We had no trucks, only an ATV. And so the crew walked to work like Snow White’s dwarves in a line, all of us trudging through mud, woody chaff, tall grass, red paintbrush, and fireweed in bloom. We shared footsteps, like people do in snow. When we arrived at our daily patch of the clear-cut, we filled our bags with spruce. We put ourselves to work in the coiling trenches like needles set down in vinyl grooves. We bent over at the start of our days and didn’t stand up straight again until it was over. When I glanced back at my lines I could see the little trees leaning to one side or another. I knew it didn’t matter. No company forester would venture all the way out here just to get down on his hands and knees to scrutinize my handiwork. So I kept on nailing them in with bleary abandon, scarcely wondering if they’d survive the winter.
The afternoons cooked. The sun baked our necks and shoulders. It seemed cruel that a place so savagely cold in winter could get so hot in summer. As if the land knew no middle ground, only extremes.
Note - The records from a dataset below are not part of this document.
A KEGG organism pathway
Organism: Shigella flexneri 2003036 (Prokaryotes > Bacteria > Enterobacteria > Shigella)

## Reaction sequence 1
(1) Acetyl-CoA + Oxaloacetate <=> Citrate. Citrate + CoA <=> Acetyl-CoA + H2O + Oxaloacetate (R00351, EC 2.3.3.1). Catalysed by citrate synthase: SFy_0773.
(2) Citrate <=> cis-Aconitate. Citrate <=> cis-Aconitate + H2O (R01325, EC 4.2.1.3). Catalysed by aconitate hydratase 2 / 2-methylisocitrate dehydratase: SFy_0150; aconitate hydratase A / 2-methylisocitrate dehydratase: SFy_1838.
(3) cis-Aconitate <=> Isocitrate. Isocitrate <=> cis-Aconitate + H2O (R01900, EC 4.2.1.3). Catalysed by aconitate hydratase 2 / 2-methylisocitrate dehydratase: SFy_0150; aconitate hydratase A / 2-methylisocitrate dehydratase: SFy_1838.
(4) Isocitrate => Glyoxylate. Isocitrate <=> Succinate + Glyoxylate (R00479, EC 4.1.3.1). Catalysed by isocitrate/methylisocitrate lyase: SFy_5852.
(5) Acetyl-CoA + Glyoxylate <=> (S)-Malate. (S)-Malate + CoA <=> Acetyl-CoA + H2O + Glyoxylate (R00472, EC 2.3.3.9). Catalysed by malate synthase: SFy_4300, SFy_5851.
(6) (S)-Malate <=> Oxaloacetate. (S)-Malate + NAD+ <=> Oxaloacetate + NADH + H+ (R00342, EC 1.1.1.37). Catalysed by malate dehydrogenase: SFy_4674.

## Further reactions
- Acetyl-CoA => Acetoacetyl-CoA. 2 Acetyl-CoA <=> CoA + Acetoacetyl-CoA (R00238, EC 2.3.1.9). Catalysed by acetyl-CoA C-acetyltransferase: SFy_4064.
- (R)-Methylmalonyl-CoA <=> Succinyl-CoA (R00833, EC 5.4.99.2). Catalysed by methylmalonyl-CoA mutase: SFy_4133.
- 2-Phosphoglycolate => Glycolate. 2-Phosphoglycolate + H2O <=> Glycolate + Orthophosphate (R01334, EC 3.1.3.18). Catalysed by phosphoglycolate phosphatase: SFy_4835.
- Glycolate + Oxygen <=> Glyoxylate + Hydrogen peroxide (R00475, EC 1.1.3.15). Catalysed by glycolate dehydrogenase FAD-linked subunit: SFy_4305; glycolate dehydrogenase FAD-binding subunit: SFy_4304; glycolate dehydrogenase iron-sulfur subunit: SFy_4302.
- Hydrogen peroxide => Oxygen. 2 Hydrogen peroxide <=> Oxygen + 2 H2O (R00009, EC 1.11.1.6). Catalysed by catalase: SFy_2146.
- Glycine => L-Serine. 5,10-Methylenetetrahydrofolate + Glycine + H2O <=> Tetrahydrofolate + L-Serine (R00945, EC 2.1.2.1). Catalysed by glycine hydroxymethyltransferase: SFy_3690.
- Hydroxypyruvate => D-Glycerate. D-Glycerate + NAD+ <=> Hydroxypyruvate + NADH + H+ (R01388, EC 1.1.1.81). Catalysed by glyoxylate/hydroxypyruvate/2-ketogluconate reductase: SFy_5111; glyoxylate/hydroxypyruvate reductase: SFy_1483.
- Hydroxypyruvate => D-Glycerate. D-Glycerate + NADP+ <=> Hydroxypyruvate + NADPH + H+ (R01392, EC 1.1.1.79, 1.1.1.81). Catalysed by glyoxylate/hydroxypyruvate/2-ketogluconate reductase: SFy_5111; glyoxylate/hydroxypyruvate reductase: SFy_1483.
- Glycine => Ammonia. Glycine + Tetrahydrofolate + NAD+ <=> 5,10-Methylenetetrahydrofolate + Ammonia + CO2 + NADH + H+ (R01221, EC 1.4.1.27). Catalysed by glycine cleavage system P protein (glycine dehydrogenase): SFy_4113; dihydrolipoyl dehydrogenase: SFy_0144; glycine cleavage system T protein (aminomethyltransferase): SFy_4117; glycine cleavage system H protein: SFy_4114.
- Glyoxylate => 2-Hydroxy-3-oxopropanoate. 2 Glyoxylate <=> 2-Hydroxy-3-oxopropanoate + CO2 (R00013, EC 4.1.1.47). Catalysed by tartronate-semialdehyde synthase: SFy_0567.
- Formate <=> CO2. Formate + NAD+ <=> H+ + CO2 + NADH (R00519, EC 1.17.1.9). Catalysed by formate dehydrogenase major subunit: SFy_5674; formate dehydrogenase iron-sulfur subunit: SFy_5671; formate dehydrogenase subunit gamma: SFy_5670.
- Oxalyl-CoA => Formyl-CoA. Oxalyl-CoA <=> Formyl-CoA + CO2 (R01908, EC 4.1.1.8). Catalysed by oxalyl-CoA decarboxylase: SFy_3462.
- Formyl-CoA => Oxalyl-CoA + Formate. Formyl-CoA + Oxalate <=> Formate + Oxalyl-CoA (R07290, EC 2.8.3.16). Catalysed by formyl-CoA transferase: SFy_3463.
- Glycolaldehyde <=> Glycolate. Glycolaldehyde + NAD+ + H2O <=> Glycolate + NADH + H+ (R01333, EC 1.2.1.21). Catalysed by lactaldehyde dehydrogenase / glycolaldehyde dehydrogenase: SFy_2571.
- Glycolate <=> Glyoxylate. Glycolate + NADP+ <=> Glyoxylate + NADPH + H+ (R00465, EC 1.1.1.79). Catalysed by glyoxylate/hydroxypyruvate/2-ketogluconate reductase: SFy_5111; glyoxylate/hydroxypyruvate reductase: SFy_1483.
- Glycolate => Glyoxylate. Glycolate + Acceptor <=> Glyoxylate + Reduced acceptor (R00476, EC 1.1.99.14). Catalysed by glycolate dehydrogenase FAD-linked subunit: SFy_4305; glycolate dehydrogenase FAD-binding subunit: SFy_4304; glycolate dehydrogenase iron-sulfur subunit: SFy_4302.
- L-Glutamate => L-Glutamine. ATP + L-Glutamate + Ammonia <=> ADP + Orthophosphate + L-Glutamine (R00253, EC 6.3.1.2). Catalysed by glutamine synthetase: SFy_5627.
- D-Glycerate <=> 2-Hydroxy-3-oxopropanoate. D-Glycerate + NAD+ <=> 2-Hydroxy-3-oxopropanoate + NADH + H+ (R01745, EC 1.1.1.60). Catalysed by 2-hydroxy-3-oxopropionate reductase: SFy_4514.
- D-Glycerate <=> 2-Hydroxy-3-oxopropanoate. D-Glycerate + NADP+ <=> 2-Hydroxy-3-oxopropanoate + NADPH + H+ (R01747, EC 1.1.1.60). Catalysed by 2-hydroxy-3-oxopropionate reductase: SFy_4514.
- D-Glycerate => 2-Phospho-D-glycerate. D-Glycerate + ATP <=> 2-Phospho-D-glycerate + ADP (R08572, EC 2.7.1.165). Catalysed by glycerate 2-kinase: SFy_4513.
- Acetate => Acetyl-CoA. ATP + Acetate + CoA <=> AMP + Diphosphate + Acetyl-CoA (R00235, EC 6.2.1.1). Catalysed by acetyl-CoA synthetase: SFy_5932.
- (R,R)-Tartaric acid <=> Oxaloacetate. (R,R)-Tartaric acid <=> Oxaloacetate + H2O (R00339, EC 4.2.1.32). Catalysed by L(+)-tartrate dehydratase alpha subunit: SFy_4425; L(+)-tartrate dehydratase beta subunit: SFy_4426.
- 4-Hydroxy-2-oxoglutarate <=> Pyruvate + Glyoxylate (R00470, EC 4.1.3.42). Catalysed by 2-dehydro-3-deoxyphosphogluconate aldolase / (4S)-4-hydroxy-2-oxoglutarate aldolase: SFy_2667.
- N-Formylderivatives => Formate. 10-Formyltetrahydrofolate + H2O <=> Formate + Tetrahydrofolate (R00944, EC 3.5.1.10). Catalysed by formyltetrahydrofolate deformylase: SFy_1777.
- Ethylene glycol <=> Glycolaldehyde. Ethylene glycol + NAD+ <=> Glycolaldehyde + NADH + H+ (R01781, EC 1.1.1.77). Catalysed by lactaldehyde reductase: SFy_4001.

The pathway described above: Glyoxylate and dicarboxylate metabolism - Shigella flexneri 2003036
KEGG pathway sfn00630
Class: Metabolism > Carbohydrate metabolism

## Modules complete in this genome
- Glyoxylate cycle (M00012)
- Glycine cleavage system (M00621)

The heat grew boggy and moist. Salt dusted our cheekbones. Our lips turned dry and white. Always the sweat ran, down the spine, through my scalp and down my cheeks. Every time I bent over it dripped off the tip of my nose. There was an insect for every hour of the day, as if they’d arranged their shifts. I spent a lot of time slapping myself across the face.
We carried our drinking water with us. If we ran out we could take our chances slurping out of a creek—if we could find one that ran clear. Mostly we went thirsty. In the distance I saw one tree left standing in the entire clear-cut, like a single point of stubble missed by a razor. It was a skinny thing with lopsided foliage waving in the air. In a few weeks we’d plant our way across the cut block and make it to that tree. Hundreds of dirty, sweaty man-hours would tick by before then, but at least there’d be something to mark the days. Some sign of progress in a cut block as featureless as a sand dune, where it seemed we could plant forever without making headway.